In both cases above, one end of the interval remains aligned after entering the subtree, and the new case is always one of 1 and 2.
-
If the interval endpoints are not aligned, but are all in one side of the left and right intervals, then it is straightforward to enter and the problem size is still halved. Entering the subtree may be case 3 or 4.
-
If the interval endpoints are not aligned and span the midpoint of this interval, only in this case will both the left and right subtrees be entered, and the left and right subtrees are always cases 1 and 2, so this happens at most once.
In such a partitioning process, only once will the left and right subtrees be accessed at the same time, and the depth of the recursion is the same as the height of the line tree, which is $ \log n $, so the complexity of each operation is $ O(\log n) $, and the number of nodes accessed is at worst $ 2\log n $ or so. This partitioning mechanism effectively avoids the inefficient operation of traversing the entire array, and is the core reason why line trees are so efficient. You can draw a longer line segment tree yourself to help understand it.
Expanding Knowledge
Pointer version of the line segment tree
在算法思想完全一样的情况下,二叉树也可以使用指针和动态申请空间来实现,指针版线段树动态分配节点内存,适用于稀疏数组。其可以在更新赋值时再创建节点,内存使用效率高,且不需要 4 倍空间,也叫动态开点线段树。适用于大范围稀疏数据。缺点是编程复杂度较高且常数项性能较低。这种方式本文就不展示了。
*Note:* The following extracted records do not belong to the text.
Up-regulated or higher (1296):
ABCA7, ABHD4, ABHD8, ABTB1, ACADVL, ACAP2, ACD, ACER3, ACSF2, ACSS2, ACTR1A, ACVR1, ADAM17, ADAM28, ADAMTS13, ADAMTS5, ADAMTSL4, ADARB1, ADCY7, ADD1, ADGRE1, ADGRE5, ADIPOR1, ADPRHL1, ADRB1,
AFF4, AGBL2, AGFG2, AGO4, AGPAT1, AHDC1, AHRR, AIM2, AKIRIN2, AKNA, ALAS1, ALDH1A2, ALDOC, ALKBH6, AMIGO3, AMPD2, AMY2B, ANKRD13D, ANKRD6, ANPEP, ANXA1, ANXA2, ANXA4, ANXA5, ANXA6,
AP1G2, AP1S2, AP2S1, APBB1, APBB3, APOBEC3B, APOBEC3G, APOBR, APOC2, APOE, APOL1, AQP9, ARAP1, ARF4, ARHGAP18, ARHGAP9, ARHGDIA, ARHGDIB, ARHGEF1, ARHGEF3, ARID3B, ARID5A, ARID5B, ARL6IP5, ARL8A,
ARLN, ARPC1A, ARPC2, ARPC5, ARRB2, ARRDC3, ARRDC4, ASAH1, ATF3, ATG14, ATG16L2, ATG2A, ATN1, ATOSB, ATP11A, ATP5MJ, ATP5PF, ATP6AP1, ATP6V0A1, ATP6V0C, ATP6V0D1, ATP6V1A, ATP6V1B2, ATP6V1C1, ATP6V1D,
ATP6V1E1, ATP6V1F, ATP6V1G1, ATRN, AURKC, B2M, B3GALT4, B3GNT5, B3GNT9, B4GALT1, BABAM1, BBLN, BCL11B, BCL2A1, BCL2L12, BCL3, BCL6, BCL9L, BEST1, BHLHE40, BIN2, BLCAP, BLOC1S1, BLOC1S2, BLVRB,
BMF, BNIP2, BNIP3, BNIP3L, BROX, BRSK1, BSG, BTG1, BTG2, C11orf71, C19orf38, C1D, C1orf116, C1orf162, C1RL, C3AR1, C3orf62, C5AR1, C9orf72, CA2, CA5B, CACNA2D4, CACUL1, CALCOCO1, CALHM2,
CALM1, CAMTA2, CAP1, CAPNS1, CARD19, CASP4, CASP8, CASTOR2, CC2D1B, CCDC159, CCDC28A, CCDC28B, CCDC88B, CCL2, CCL3, CCL3L1, CCL5, CCM2, CCND3, CCNI, CCNL1, CCNL2, CCR1, CD109, CD163,
CD164, CD180, CD300A, CD300C, CD36, CD37, CD48, CD53, CD55, CD63, CD68, CD69, CD70, CD82, CD83, CD86, CD9, CD99, CDC42EP3, CDC50A, CDIPT, CDK5, CDK5RAP3, CDKN2D, CDPF1,
CEACAM1, CENATAC, CERCAM, CERS4, CES1, CFL2, CFP, CHFR, CHI3L1, CHMP1B, CHMP2A, CHORDC1, CHPF2, CHST14, CIC, CIROZ, CIRSR, CISD2, CISH, CLCF1, CLDN15, CLIC1, CLIP1, CLIP3, CLK3,
CLSTN3, CMPK1, CNPY3, COL7A1, COLEC11, COLEC12, COMMD6, CORO1A, COTL1, COX7A2L, CPEB4, CPNE3, CPT1C, CR1, CREB3L1, CREB3L4, CREG1, CRK, CRTC1, CRTC2, CRTC3, CSF1, CSF3R, CSNK2B, CSRNP1,
CST7, CSTA, CTBS, CTDNEP1, CTNNB1, CTSA, CTSB, CTSD, CTSH, CTSK, CTSL, CTSS, CTSZ, CUEDC1, CX3CR1, CXCL1, CXCL2, CXCL8, CXCR4, CXXC1, CXXC5, CYBB, CYBC1, CYP1B1, CYRIB,
CYTH1, CYTH4, CYTIP, DAPK1, DAPP1, DAZAP2, DAZL, DBI, DBNL, DCTN2, DCUN1D2, DDA1, DDB2, DDOST, DDX5, DEGS2, DENND1C, DENND4B, DENND4C, DENND5A, DERL2, DGKZ, DHRS9, DLC1, DLG5,
DNAJB2, DNAJC4, DNASE1L1, DNASE2, DPEP2, DPEP3, DRAM1, DTX3, DUSP10, DUSP12, DUSP5, DYSF, E2F2, ECM1, EEPD1, EFCAB12, EFEMP2, EFHD2, EGFL7, EGR1, EHBP1L1, EIF1, EIF3F, EIF3K, EIF4A3,
ELF3, ELF4, EMP1, ENO2, ENO3, ENPP2, ENY2, EPDR1, EPHB3, EREG, ERG28, ERGIC3, ERO1A, ERP44, ETFB, ETS1, EVI2A, EVI2B, EXD1, F11R, FABP4, FAM110A, FAM114A1, FAM117A, FAM13A,
FAM174A, FAM234A, FAM43A, FASN, FBXL13, FBXL5, FBXW2, FCAR, FCER1G, FCGR1A, FCGR2B, FCGR2C, FCGRT, FCHSD1, FERMT3, FES, FGD3, FGFR1OP2, FGR, FIBP, FILIP1L, FIS1, FKBP11, FKBP1A, FLRT2,
FLT1, FLYWCH1, FMNL1, FMR1, FN1, FNIP1, FOSB, FOSL1, FOSL2, FPR1, FRMD8, FTL, FUCA1, FUCA2, FURIN, FXYD5, GAA, GABARAP, GABARAPL1, GABRR2, GADD45A, GADD45B, GALC, GALNT2, GAPDH,
GARIN1A, GAS7, GATA2, GBA1, GBE1, GBP2, GCGR, GCNT1, GDI1, GGA3, GGT7, GIPR, GJB6, GLB1, GLIPR2, GLMP, GLTP, GMIP, GNAI2, GNAS, GNG10, GNG11, GNG5, GNPDA1, GNPTG,
GNS, GOLGA2, GOLGA7, GPC1, GPCPD1, GPNMB, GPR108, GPR137, GPR137B, GPR160, GPR183, GPR35, GPR65, GPR84, GPRC5C, GPSM3, GPX3, GPX4, GRIN2C, GRINA, GRN, GSN, GUCD1, GUSB, H1-0,
H1-10, H1-2, H1-3, H2AC11, H2AC19, H2BC12, H2BC21, H3-3B, HAVCR2, HBEGF, HBP1, HCAR3, HCK, HCLS1, HCST, HEXA, HEXB, HEXIM1, HIF1A, HIPK3, HLA-A, HLA-B, HLA-C, HLA-E, HLX,
HMGB2, HMOX1, HNRNPC, HOOK2, HOOK3, HOXA5, HOXA9, HPCAL1, HSD17B4, IAH1, ICAM1, ICAM3, ID2, IDH1, IDS, IER2, IER3, IFI16, IFI30, IFI6, IFIT2, IFIT3, IFNGR2, IFNLR1, IGBP1,
IKBKG, IL10RA, IL10RB, IL12RB1, IL17RA, IL1R1, IL1RN, IL21R, IL4I1, IL4R, IL6, INF2, INPPL1, INSIG1, IPCEF1, IQCN, IQSEC1, IRF1, IRF2, IRF7, IRF9, IRGQ, ISG15, ITGA5, ITGA7,
ITGAL, ITGAM, ITGAX, ITGB1, ITGB7, ITM2C, JAK3, JAML, JAZF1, JMJD6, JUND, KCNE1, KCNE3, KCNJ14, KCNK13, KCNK6, KCTD12, KCTD18, KDELR1, KDM6B, KIAA0513, KIF13A, KIF13B, KIFC3, KLF10,
KLF11, KLF13, KLF2, KLF4, KLF6, KLF9, KLHL24, KLHL30, KREMEN1, KRT80, KSR1, LAMC1, LAMP1, LAMTOR1, LAPTM4A, LAPTM5, LASP1, LCAT, LCN2, LCNL1, LDLR, LEPROTL1, LFNG, LGALS3, LGALS8,
LGALS9, LILRA2, LILRA6, LIMD2, LIMK1, LIMS1, LITAF, LLGL2, LMBR1, LMNA, LMO2, LMTK3, LOC102724428, LONP1, LPAR2, LPL, LPXN, LRP10, LRPAP1, LRRC25, LRRC8A, LY6G6C, LY86, LY96, LYN,
LZTS1, MAFB, MAFF, MAGED2, MAGEF1, MAN2B1, MAN2B2, MAP1LC3B, MAP2K1, MAP2K3, MAP3K12, MAP3K2, MAP3K3, MAP3K8, MAP4K1, MAP7D1, MAPK3, MARCHF2, MAST3, MBD6, MCEMP1, MCL1, MCOLN1, MCRIP1, MDM2,
MED29, MEF2A, MEFV, MEGF9, MEIS3, METRNL, METTL9, MFF, MGARP, MGAT4A, MGST3, MICAL2, MICB, MIDN, MINDY2, MKNK2, MKRN1, MMP14, MMP19, MMP2, MMP24, MMP24OS, MMP28, MNDA, MOB3A,
MOSPD3, MPC2, MPP7, MRNIP, MS4A14, MT1E, MT1X, MT2A, MTFR1L, MTHFR, MTMR11, MTSS1, MTX1, MVP, MX1, MXD1, MXD3, MXI1, MYD88, MYL6, MYL6B, MYLIP, MYO15B, MYO1E, MYO1F,
MYO1G, MYO9B, NAMPT, NAPSA, NAV1, NCAPG, NCEH1, NCF1, NCF2, NCF4, NDRG1, NDST1, NDUFA13, NDUFA2, NDUFB9, NDUFC1, NEDD9, NEU4, NFATC4, NFE2, NFIL3, NFKBIA, NFKBID, NFKBIZ, NHSL2,
NIBAN1, NIBAN2, NID1, NINJ1, NINJ2, NKG7, NLRC4, NLRP1, NLRP12, NOD2, NOMO2, NPC2, NPLOC4, NPTN, NQO1, NR1D1, NR1H2, NR4A1, NR4A2, NRBP1, NRGN, NRM, NT5E, NUCB1, NUDT22,
OAS3, OASL, OAZ2, OCRL, OGFRL1, OLR1, ORAI3, OS9, OST4, OSTF1, OSTM1, OTUD1, OXA1L, P2RX4, P2RY1, P4HA1, P4HB, PABPC1L, PADI2, PAPSS2, PAQR5, PARP9, PBXIP1, PDE1B, PDE4A,
PDE6G, PDIA3, PDK3, PDLIM2, PDLIM7, PDPK1, PDXK, PECAM1, PEDS1, PER1, PFDN5, PFKFB2, PFKFB3, PFKFB4, PFKP, PGAM4, PGAP1, PGAP2, PGK1, PGM1, PGPEP1, PHACTR3, PHF21A, PHGDH, PHLDA1,
PHTF1, PIGT, PIK3AP1, PIK3R5, PILRA, PIP4K2C, PIP4P2, PITPNC1, PITPNM1, PKD1L2, PKN1, PLA2G15, PLAUR, PLBD2, PLCB2, PLD3, PLEC, PLEKHA2, PLEKHA4, PLEKHB2, PLEKHG2, PLEKHM1, PLIN2, PLK3, PLOD1,
PLP2, PLPPR2, PLXDC2, PLXNB2, PMAIP1, PMP22, PNKD, PNPLA2, PNPLA8, PNRC1, POLD4, POLR1B, POLR1D, POLR1F, POMK, PPARD, PPARG, PPDPF, PPFIA4, PPIB, PPM1M, PPP1R13L, PPP1R15A, PPP1R15B, PPP1R18,
PPP1R2, PPP2R1B, PPP2R5A, PPP2R5C, PPT1, PRAM1, PRDX5, PREX1, PRICKLE3, PRKAG2, PRKCA, PRL, PRMT2, PRMT2IP, PRR14, PSD4, PSTPIP1, PTAFR, PTEN, PTGDS, PTGER4, PTGFRN, PTGS2, PTK2B, PTPN22,
PTPN6, PTPRC, PTPRE, PTPRU, PTX3, PXDN, PXMP2, QARS1, QPCT, QSOX1, RAB11FIP1, RAB12, RAB13, RAB17, RAB18, RAB1A, RAB24, RAB37, RAB3D, RAB4B, RAB6A, RAB8A, RABGEF1, RAC2, RALGAPA2,
RALGDS, RAP1A, RAP1B, RAP2B, RAP2C, RAPGEF1, RARA, RARG, RASAL3, RASGRP3, RASGRP4, RASSF3, RASSF4, RBM3, RBM38, REC8, RECK, RECQL, RELL1, RELT, RENBP, RERE, RETREG2, RFLNB, RGL2,
RGS1, RGS14, RGS18, RGS2, RHOA, RHOB, RHOC, RHOQ, RIN2, RIN3, RIPK1, RIPOR2, RIPOR3, RNASE2, RNASE3, RNASE6, RNASEH2A, RNASEK, RNASET2, RNF103, RNF103-CHMP3, RNF11, RNF130, RNF138, RNF139,
RNF149, RNF157, RNF166, RNF212B, RNF38, RNPEP, RPL11, RPL12, RPL14, RPL21, RPL23, RPL26, RPL3, RPL30, RPL32, RPL36A-HNRNPH2, RPL36AL, RPL41, RPL5, RPS11, RPS6, RPS6KA1, RPS7, RRAGD, RRAS,
RRM2B, RSRP1, RTF2, RTL8A, RTL8C, RTN4, RUBCN, RUNX1, S100A10, S100A11, S100A4, S100A6, S100A8, S100A9, S1PR1, SAMD4B, SAMSN1, SARAF, SASH1, SASH3, SAT2, SCAF1, SCAMP2, SCAMP4, SCAMP5,
SCGB1D1, SCPEP1, SDC4, SEC11A, SEC23B, SECISBP2L, SEMA4D, SEPTIN10, SERINC1, SERP1, SERPINB2, SERPINB9, SERPINI1, SERTAD1, SERTAD2, SESN1, SEZ6L2, SFTPA2, SFXN3, SGK1, SGMS1, SGSH, SH2D3C, SH3BGRL, SH3BGRL3,
SH3BP1, SH3BP2, SH3GL1, SH3TC1, SHCBP1, SHKBP1, SIGIRR, SIGLEC5, SIGLEC9, SIK2, SIPA1L1, SIRPA, SIRPB1, SKA1, SKAP2, SLAIN2, SLC10A3, SLC11A1, SLC16A5, SLC17A5, SLC20A1, SLC25A20, SLC25A23, SLC25A37, SLC25A40,
SLC25A44, SLC26A11, SLC2A1, SLC2A3, SLC2A6, SLC30A7, SLC35F6, SLC36A1, SLC37A2, SLC38A1, SLC41A3, SLC43A2, SLC44A2, SLC45A3, SLC50A1, SLC67A1, SLC6A6, SLC6A8, SLC71A1, SLC7A7, SLCO1B1, SLFN5, SLITRK4, SMARCD3, SMIM14,
SMIM29, SMIM3, SMIM44, SMOX, SNAI1, SNAPC2, SNF8, SNPH, SNRPN, SNX10, SNX12, SNX20, SNX3, SOCS3, SOWAHC, SP100, SPAG4, SPARC, SPCS1, SPI1, SPINT1, SPNS1, SPOPL, SPPL2A, SPRYD3,
SPTSSA, SQOR, SQSTM1, SRD5A1, SRGN, SRP14, SRP54, SRPRA, SRSF5, SRXN1, SSH3, SSR2, ST14, ST3GAL1, ST3GAL2, ST3GAL6, STAC3, STARD4, STAT2, STAT6, STK10, STK17B, STK4, STK40, STMP1,
STX10, STX11, STX4, STX6, STXBP2, STXBP5, STYXL1, SUCNR1, SULF2, SUSD1, SWT1, SYAP1, SYF2, SYNJ2, SYNPO, SYT17, SYTL1, SYVN1, TAF1L, TAF7, TAGAP, TAGLN2, TANK, TAPBP, TAS2R13,
TBC1D10C, TBC1D13, TBC1D17, TBC1D2, TBC1D25, TBC1D8, TCAIM, TCIRG1, TES, TESK1, TESK2, TFE3, TGFB1, TGFBR1, TGM2, THBS1, THBS3, THEMIS2, TICAM1, TIMP1, TIMP2, TIPARP, TIRAP, TLR1, TLR4,
TLR6, TLR8, TMBIM1, TMBIM6, TMEM11, TMEM127, TMEM150B, TMEM175, TMEM179B, TMEM205, TMEM229B, TMEM230, TMEM245, TMEM41B, TMEM59, TMEM63B, TMEM89, TMEM94, TMEM9B, TMSB10, TMT1A, TMTC1, TNF, TNFAIP2, TNFRSF10B,
TNFRSF14, TNFRSF1B, TNFSF10, TNFSF13, TNFSF14, TNFSF9, TNIP1, TNNI2, TNNT1, TNS1, TOB1, TOLLIP, TOM1, TOM1L2, TP53I11, TP53INP1, TP53INP2, TPGS2, TPM4, TPMT, TPRG1L, TPST1, TPT1, TRAF3IP3, TRAM2,
TRANK1, TRAPPC1, TRAPPC10, TREM1, TREML2, TREX1, TRIB1, TRIB2, TRIM8, TRIP10, TRIP4, TRPM4, TSC22D3, TSC22D4, TSLP, TSPAN14, TSPAN4, TSPYL2, TTLL3, TTYH3, TUBA1A, TUBB4A, TUBGCP2, TWF1, TXNIP,
TYROBP, UBA7, UBALD2, UBC, UBE2J1, UBE2V1, UBL4A, UBL7, UBXN1, UBXN6, UCP2, UFD1, ULK1, UPP1, USP3, VAMP3, VAT1, VCAN, VEGFA, VIM, VIPAS39, VMP1, VOPP1, VPS39, VPS72,
VSIG2, VSIG4, VSIR, VWA5A, WAS, WASHC2A, WASHC2C, WBP1L, WBP2, WDR26, WDR45B, WDR83OS, WDTC1, WIPI1, WSB2, WWP1, YAP1, YBX1, YPEL3, YPEL5, ZACN, ZBTB7A, ZBTB7B, ZC3H6, ZDHHC12,
ZDHHC13, ZDHHC2, ZDHHC24, ZER1, ZFAND3, ZFAND5, ZFP36, ZFP36L1, ZFYVE16, ZFYVE19, ZNF160, ZNF219, ZNF358, ZNF385A, ZNF395, ZNF513, ZNF517, ZNF652, ZNF865, ZSWIM8, ZYX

在本文章的场景下(维护数组),静态数组版本效率高,更为常用。若要维护巨大但稀疏的值域,则指针版本可节省大量空间。
线段树的其他应用
除了区间查询和修改,线段树还能解决以下问题:
- 区间最值:除了区间和,在线段树节点存储区间最小值或最大值。Their minds are almost identical,Simply change the interval sum to the interval maximum when updating and querying in the branch node。
- 第 k 小值查询:结合其他算法,可以实现排序和统计信息。
- 二维线段树:拓展到二维情况。用于处理平面上的区间问题。
线段树擅长处理可分解的区间性质(如求和、最大值、最小值、乘积等),但对于某些非线性性质,它难以处理或效率低下。Some interval problems cannot use line trees,Typical examples areInterval Plurality (Mode) and Interval Median (Median): The plurality cannot be obtained by simply combining the results of two subintervals because it requires global information, i.e., the plurality of subintervals cannot simply be combined into the plurality of the overall interval. The median is similar in that it requires global ordering information within the interval and cannot be solved directly by the partitioning idea of a line tree.